Being bullied may increase a child's risk of developing psychotic symptoms, researchers have found.

Children who were teased had nearly twice the risk of developing psychotic symptoms compared with those who weren't picked on, Dieter Wolke, Ph.D., of the University of Warwick in Coventry, England, and colleagues reported in the May Archives of General Psychiatry.

The association was even greater -- about four and a half times stronger -- when bullying was chronic or severe.

"We found that bullying victimization is a moderate to strong predictor of psychotic symptoms," the researchers said. "These results support emerging evidence about a relationship between peer victimization and psychotic experiences from cross-sectional or retrospective studies."
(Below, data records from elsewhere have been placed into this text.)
Ipo8, Ipo9, Ipp, Ippk, Iqank1, Iqcb1, Iqcc, Iqce, Iqcf1, Iqcf5, Iqcg, Iqch, Iqck, Iqgap1, Iqgap2, Iqgap3, Iqsec1, Iqsec2, Iqsec3, Iqub, Irag1, Irag2, Irak1, Irak1bp1, Irak2,
Irak3, Irak4, Ireb2, Irf1, Irf2, Irf2bp1, Irf2bp2, Irf2bpl, Irf3, Irf4, Irf5, Irf6, Irf7, Irf8, Irf9, Irgm1, Irgm2, Irgq, Irs1, Irs2, Irx1, Irx2, Irx3, Irx4, Irx5,
Irx6, Isca1, Isca2, Iscu, Isg15, Isg20, Isg20l2, Isl1, Isl2, Islr2, Ism1, Ism2, Isoc1, Isoc2a, Isoc2b, Ist1, Isx, Isy1, Isyna1, Itch, Itfg1, Itfg2, Itga1, Itga10, Itga11,
Itga2, Itga2b, Itga3, Itga4, Itga5, Itga6, Itga8, Itga9, Itgad, Itgal, Itgam, Itgav, Itgax, Itgb1, Itgb1bp1, Itgb1bp2, Itgb2, Itgb2l, Itgb3, Itgb3bp, Itgb4, Itgb5, Itgb6, Itgb7, Itgb8,
Itgbl1, Itih1, Itih2, Itih3, Itih5, Itk, Itln1, Itm2a, Itm2b, Itm2c, Itpa, Itpk1, Itpka, Itpkb, Itpkc, Itpr1, Itpr2, Itpr3, Itprid2, Itprip, Itpripl1, Itpripl2, Itsn1, Itsn2, Ivd,
Ivns1abp, Iws1, Izumo1, Izumo1r, Izumo2, Izumo4, Jade1, Jade2, Jade3, Jag1, Jag2, Jagn1, Jak1, Jak2, Jak3, Jakmip1, Jakmip2, Jam2, Jam3, Jaml, Jarid2, Jazf1, Jcad, Jdp2, Jhy,
Jkamp, Jmjd1c, Jmjd4, Jmjd6, Jmjd7, Jmjd8, Jmy, Josd1, Josd2, Jph1, Jph2, Jph3, Jph4, Jpt1, Jpt2, Jrk, Jrkl, Jsrp1, Jtb, Jun, Junb, Jup, Kalrn, Kank1, Kank2,
Kank3, Kank4, Kansl1, Kansl1l, Kansl2, Kansl3, Kars1, Kash5, Kat14, Kat2a, Kat2b, Kat5, Kat6a, Kat6b, Kat7, Kat8, Katna1, Katnal1, Katnal2, Katnb1, Katnbl1, Katnip, Kazald1, Kazn, Kbtbd11,
Kbtbd12, Kbtbd13, Kbtbd2, Kbtbd3, Kbtbd4, Kbtbd6, Kbtbd7, Kbtbd8, Kcmf1, Kcna1, Kcna10, Kcna2, Kcna3, Kcna4, Kcna6, Kcna7, Kcnab1, Kcnab2, Kcnab3, Kcnb1, Kcnb2, Kcnc1, Kcnc2, Kcnc3, Kcnc4,
Kcnd1, Kcnd2, Kcnd3, Kcne1, Kcne3, Kcne4, Kcng1, Kcng2, Kcng3, Kcng4, Kcnh1, Kcnh2, Kcnh3, Kcnh4, Kcnh5, Kcnh6, Kcnh7, Kcnh8, Kcnip1, Kcnip2, Kcnip3, Kcnip4, Kcnj10, Kcnj11, Kcnj12,
Kcnj15, Kcnj16, Kcnj2, Kcnj3, Kcnj4, Kcnj5, Kcnj6, Kcnj8, Kcnj9, Kcnk10, Kcnk12, Kcnk13, Kcnk16, Kcnk2, Kcnk3, Kcnk4, Kcnk5, Kcnk6, Kcnk7, Kcnk9, Kcnma1, Kcnmb1, Kcnmb3, Kcnmb4, Kcnn1,
Kcnn2, Kcnn3, Kcnn4, Kcnq1, Kcnq2, Kcnq3, Kcnq4, Kcnq5, Kcns1, Kcns2, Kcns3, Kcnt1, Kcnt2, Kcnu1, Kcnv1, Kcp, Kctd1, Kctd10, Kctd11, Kctd12, Kctd12b, Kctd13, Kctd14, Kctd15, Kctd17,
Kctd18, Kctd19, Kctd2, Kctd20, Kctd21, Kctd3, Kctd4, Kctd5, Kctd6, Kctd7, Kctd8, Kctd9, Kdelr1, Kdelr2, Kdelr3, Kdf1, Kdg4, Kdm1a, Kdm1b, Kdm2b, Kdm3a, Kdm3b, Kdm4a, Kdm4b, Kdm4c,
Kdm4d, Kdm5a, Kdm5b, Kdm5c, Kdm5d, Kdm6a, Kdm6b, Kdm7a, Kdm8, Kdr, Kdsr, Keap1, Kel, Khdc3, Khdc4, Khdrbs1, Khdrbs2, Khdrbs3, Khk, Khnyn, Khsrp, Kiaa0100, Kiaa0895, Kiaa1522, Kidins220,
Kif11, Kif12, Kif13a, Kif13b, Kif14, Kif15, Kif16b, Kif17, Kif18a, Kif18b, Kif19a, Kif1a, Kif1b, Kif1c, Kif20a, Kif20b, Kif21a, Kif21b, Kif22, Kif23, Kif24, Kif26a, Kif26b, Kif2a, Kif2c,
Kif3a, Kif3b, Kif3c, Kif4, Kif5b, Kif5c, Kif6, Kif7, Kif9, Kifap3, Kifbp, Kifc1, Kifc2, Kifc3, Kifc5b, Kin, Kirrel1, Kirrel2, Kirrel3, Kiss1, Kiss1r, Kit, Kitl, Kiz, Kl,
Klb, Klc1, Klc2, Klc3, Klc4, Klf10, Klf11, Klf13, Klf14, Klf15, Klf16, Klf2, Klf3, Klf4, Klf5, Klf7, Klf8, Klf9, Klhdc1, Klhdc10, Klhdc2, Klhdc3, Klhdc4, Klhdc7a, Klhdc8a,
Klhdc8b, Klhdc9, Klhl1, Klhl10, Klhl11, Klhl12, Klhl13, Klhl14, Klhl15, Klhl17, Klhl18, Klhl2, Klhl20, Klhl21, Klhl22, Klhl23, Klhl24, Klhl25, Klhl26, Klhl28, Klhl3, Klhl31, Klhl32, Klhl33, Klhl34,
Klhl35, Klhl36, Klhl38, Klhl4, Klhl40, Klhl42, Klhl5, Klhl6, Klhl7, Klhl8, Klhl9, Klk1, Klk11, Klk1b1, Klk1b11, Klk1b16, Klk1b22, Klk1b4, Klk8, Klra1, Klra17, Klra2, Klra3, Klra5, Klrb1a,
Klrb1b, Klrb1c, Klrb1f, Klrd1, Klre1, Klrg2, Klri1, Klri2, Klrk1, Kmo, Kmt2a, Kmt2b, Kmt2d, Kmt2e, Kmt5a, Kmt5b, Kmt5c, Kndc1, Kng2, Knl1, Knop1, Knstrn, Kntc1, Kpna1, Kpna2,
Kpna3, Kpna4, Kpna6, Kpna7, Kpnb1, Kptn, Krabd3, Kras, Krcc1, Kremen1, Kremen2, Kri1, Krit1, Krr1, Krt13, Krt14, Krt17, Krt18, Krt19, Krt20, Krt222, Krt23, Krt32, Krt36, Krt4,
Krt42, Krt5, Krt7, Krt75, Krt76, Krt8, Krt80, Krt87, Krt88, Krt9, Krtap1-3, Krtap1-5, Krtap10-25, Krtap10-33, Krtap12-21, Krtap15-1, Krtap17-1, Krtap28-13, Krtap29-1, Krtap3-2, Krtap4-25, Krtap4-7, Krtap4-9, Krtap5-21, Krtap7-1,
Krtcap2, Krtcap3, Krtdap, Ksr1, Ksr2, Kti12, Ktn1, Kxd1, Ky, Kyat1, Kyat3, Kynu, L1cam, L1td1, L2hgdh, L3hypdh, L3mbtl1, L3mbtl2, L3mbtl3, L3mbtl4, Lacc1, Lactb, Lactb2, Lad1, Lag3,
Lage3, Lair1, Lalba, Lama1, Lama2, Lama3, Lama4, Lama5, Lamb1, Lamb2, Lamb3, Lamc1, Lamc2, Lamc3, Lamp1, Lamp2, Lamp5, Lamtor1, Lamtor2, Lamtor3, Lamtor4, Lamtor5, Lancl1, Lancl2, Lancl3,
Lao1, Lap3, Laptm4a, Laptm4b, Laptm5, Large1, Large2, Larp1, Larp1b, Larp4, Larp4b, Larp7, Lars1, Lars2, Las1l, Lasp1, Lat, Lat2, Lats1, Lats2, Lax1, Layn, Lbh, Lbhd1, Lbhd2,
Lbp, Lbr, Lbx1, Lbx2, Lca5, Lca5l, Lck, Lclat1, Lcmt1, Lcmt2, Lcn2, Lcn5, Lcn6, Lcor, Lcorl, Lcp1, Lcp2, Lctl, Ldaf1, Ldah, Ldb1, Ldb2, Ldb3, Ldha, Ldhal6b,
Ldhb, Ldhd, Ldlr, Ldlrad3, Ldlrad4, Ldlrap1, Ldoc1, Lect2, Lef1, Lefty1, Lefty2, Leg1, Lekr1, Lemd1, Lemd2, Lemd3, Leng1, Leng8, Leng9, Leo1, Lep, Leprot, Leprotl1, Letm1, Letm2,
Letmd1, Lfng, Lgals1, Lgals12, Lgals2, Lgals3, Lgals3bp, Lgals7, Lgals8, Lgals9, Lgalsl, Lgi1, Lgi2, Lgi3, Lgi4, Lgmn, Lgr4, Lgr5, Lgr6, Lhfpl2, Lhfpl3, Lhfpl4, Lhfpl5, Lhfpl6, Lhfpl7,
Lhpp, Lhx1, Lhx2, Lhx3, Lhx4, Lhx5, Lhx6, Lhx9, Lias, Liat1, Lif, Lifr, Lig1, Lig3, Lig4, Lilra6, Lilrb4a, Lilrb4b, Lima1, Limch1, Limd1, Limd2, Lime1, Limk1, Limk2,
Lims1, Lims2, Lin28a, Lin28b, Lin37, Lin52, Lin54, Lin7a, Lin7b, Lin7c, Lin9, Lingo1, Lingo2, Lingo3, Lins1, Lipa, Lipc, Lipe, Lipg, Liph, Lipn, Lipt1, Lipt2, Litaf, Lix1,
Lix1l, Llgl1, Llgl2, Llph, Lman1, Lman2, Lman2l, Lmbr1, Lmbr1l, Lmbrd1, Lmbrd2, Lmcd1, Lmf1, Lmf2, Lmln, Lmna, Lmnb1, Lmnb2, Lmntd1, Lmntd2, Lmo2, Lmo3, Lmo4, Lmo7, Lmod2,
Lmod3, Lmtk2, Lmtk3, Lmx1a, Lnpep, Lnpk, Lnx1, Lnx2, Lonp1, Lonp2, Lonrf1, Lonrf2, Lonrf3, Lox, Loxl1, Loxl3, Loxl4, Lpar1, Lpar2, Lpar3, Lpar5, Lpar6, Lpcat1, Lpcat2, Lpcat3,
Lpcat4, Lpgat1, Lpin1, Lpin2, Lpin3, Lpl, Lpo, Lpp, Lpxn, Lrat, Lratd1, Lratd2, Lrba, Lrch1, Lrch2, Lrch3, Lrch4, Lrcol1, Lrfn1, Lrfn2, Lrfn3, Lrfn4, Lrfn5, Lrg1, Lrguk,
Lrif1, Lrig1, Lrig2, Lrig3, Lrmda, Lrp1, Lrp10, Lrp11, Lrp12, Lrp1b, Lrp2, Lrp2bp, Lrp3, Lrp4, Lrp5, Lrp6, Lrp8, Lrpap1, Lrpprc, Lrr1, Lrrc1, Lrrc10, Lrrc10b, Lrrc14, Lrrc14b,
Lrrc15, Lrrc17, Lrrc18, Lrrc2, Lrrc20, Lrrc23, Lrrc24, Lrrc25, Lrrc27, Lrrc28, Lrrc3, Lrrc30, Lrrc31, Lrrc32, Lrrc34, Lrrc36, Lrrc38, Lrrc39, Lrrc3b, Lrrc3c, Lrrc4, Lrrc40, Lrrc41, Lrrc42, Lrrc45,
Lrrc46, Lrrc47, Lrrc49, Lrrc4b, Lrrc4c, Lrrc51, Lrrc52, Lrrc56, Lrrc57, Lrrc58, Lrrc59, Lrrc61, Lrrc63, Lrrc66, Lrrc7, Lrrc71, Lrrc72, Lrrc73, Lrrc74b, Lrrc75a, Lrrc75b, Lrrc8a, Lrrc8b, Lrrc8c, Lrrc8d,
Lrrc9, Lrrcc1, Lrrfip1, Lrrfip2, Lrriq1, Lrriq3, Lrriq4, Lrrk1, Lrrk2, Lrrn1, Lrrn2, Lrrn4, Lrrn4cl, Lrrtm1, Lrrtm2, Lrrtm3, Lrsam1, Lrtm1, Lrtm2, Lrwd1, Lsamp, Lsg1, Lsm1, Lsm10, Lsm11,
Lsm12, Lsm14a, Lsm14b, Lsm2, Lsm3, Lsm4, Lsm5, Lsm6, Lsm7, Lsm8, Lsmem1, Lsp1, Lsr, Lss, Lst1, Lta, Lta4h, Ltb, Ltb4r1, Ltbp1, Ltbp2, Ltbp4, Ltbr, Ltc4s, Ltf,
Ltk, Ltn1, LTO1, Ltv1, Luc7l, Luc7l2, Luc7l3, Lurap1, Lurap1l, Luzp1, Luzp2, Lxn, Ly6a, Ly6c2, Ly6d, Ly6e, Ly6g5b, Ly6g6c, Ly6g6d, Ly6g6e, Ly6g6f, Ly6h, Ly6k, Ly6m, Ly75,
Ly86, Ly9, Ly96, Lyar, Lyl1, Lyn, Lynx1, Lypd1, Lypd4, Lypd5, Lypd6b, Lypd8l, Lypd9, Lypla1, Lypla2, Lyplal1, Lyrm1, Lyrm2, Lyrm4, Lyrm7, Lyrm9, Lyset, Lysmd1, Lysmd2, Lysmd3,
Lysmd4, Lyst, Lyve1, Lyz2, Lyz3, Lyzl4, Lyzl6, Lzic, Lztfl1, Lztr1, Lzts1, Lzts2, Lzts3, M1ap, M6pr, Mab21l1, Mab21l2, Mab21l3, Macf1, Macir, Maco1, Macrod1, Macrod2, Macroh2a1, Macroh2a2,
Mad1l1, Mad2l1, Mad2l1bp, Mad2l2, Madcam1, Madd, Maea, Maf, Maf1, Mafa, Mafb, Maff, Mafg, Mafk, Mag, Mageb16, Mageb3, Maged1, Maged2, Magee1, Magee2, Mageh1, Magel2, Magi1, Magi2,
Magi3, Magoh, Magohb, Magt1, Maip1, Mak, Mak16, Mal, Mall, Malsu1, Malt1, Mamdc2, Mamdc4, Maml1, Maml2, Maml3, Mamld1, Mamstr, Man1a, Man1a2, Man1b1, Man1c1, Man2a1, Man2a2, Man2b1,
Man2b2, Man2c1, Manba, Manbal, Manea, Maneal, Manf, Mansc1, Mansc4, Maoa, Map10, Map1a, Map1b, Map1lc3a, Map1lc3b, Map1s, Map2, Map2k1, Map2k2, Map2k3, Map2k4, Map2k5, Map2k6, Map2k7, Map3k1,
Map3k10, Map3k11, Map3k12, Map3k14, Map3k19, Map3k2, Map3k20, Map3k21, Map3k3, Map3k4, Map3k5, Map3k6, Map3k7, Map3k7cl, Map3k8, Map3k9, Map4, Map4k1, Map4k2, Map4k3, Map4k4, Map4k5, Map6, Map6d1, Map7,
Map7d1, Map9, Mapda, Mapk1, Mapk10, Mapk11, Mapk12, Mapk13, Mapk14, Mapk15, Mapk1ip1, Mapk1ip1l, Mapk3, Mapk4, Mapk6, Mapk7, Mapk8, Mapk8ip1, Mapk8ip2, Mapk8ip3, Mapk9, Mapkap1, Mapkapk2, Mapkapk3, Mapkapk5,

There's evidence that traumatic events such as abuse in childhood are linked to psychosis in adulthood, but there's only emerging evidence that peer victimization may be associated with psychotic symptoms.

So the researchers conducted a prospective cohort study of 6,437 children who were followed from before birth until about age 13.

About 46% reported being victimized and 54% had not been victimized.

The researchers found that children who reported being repeated victims had a greater likelihood of developing psychotic symptoms (OR 1.94, 95% CI 1.54 to 2.44), and parent and teacher reports showed significant associations with psychotic symptoms as well.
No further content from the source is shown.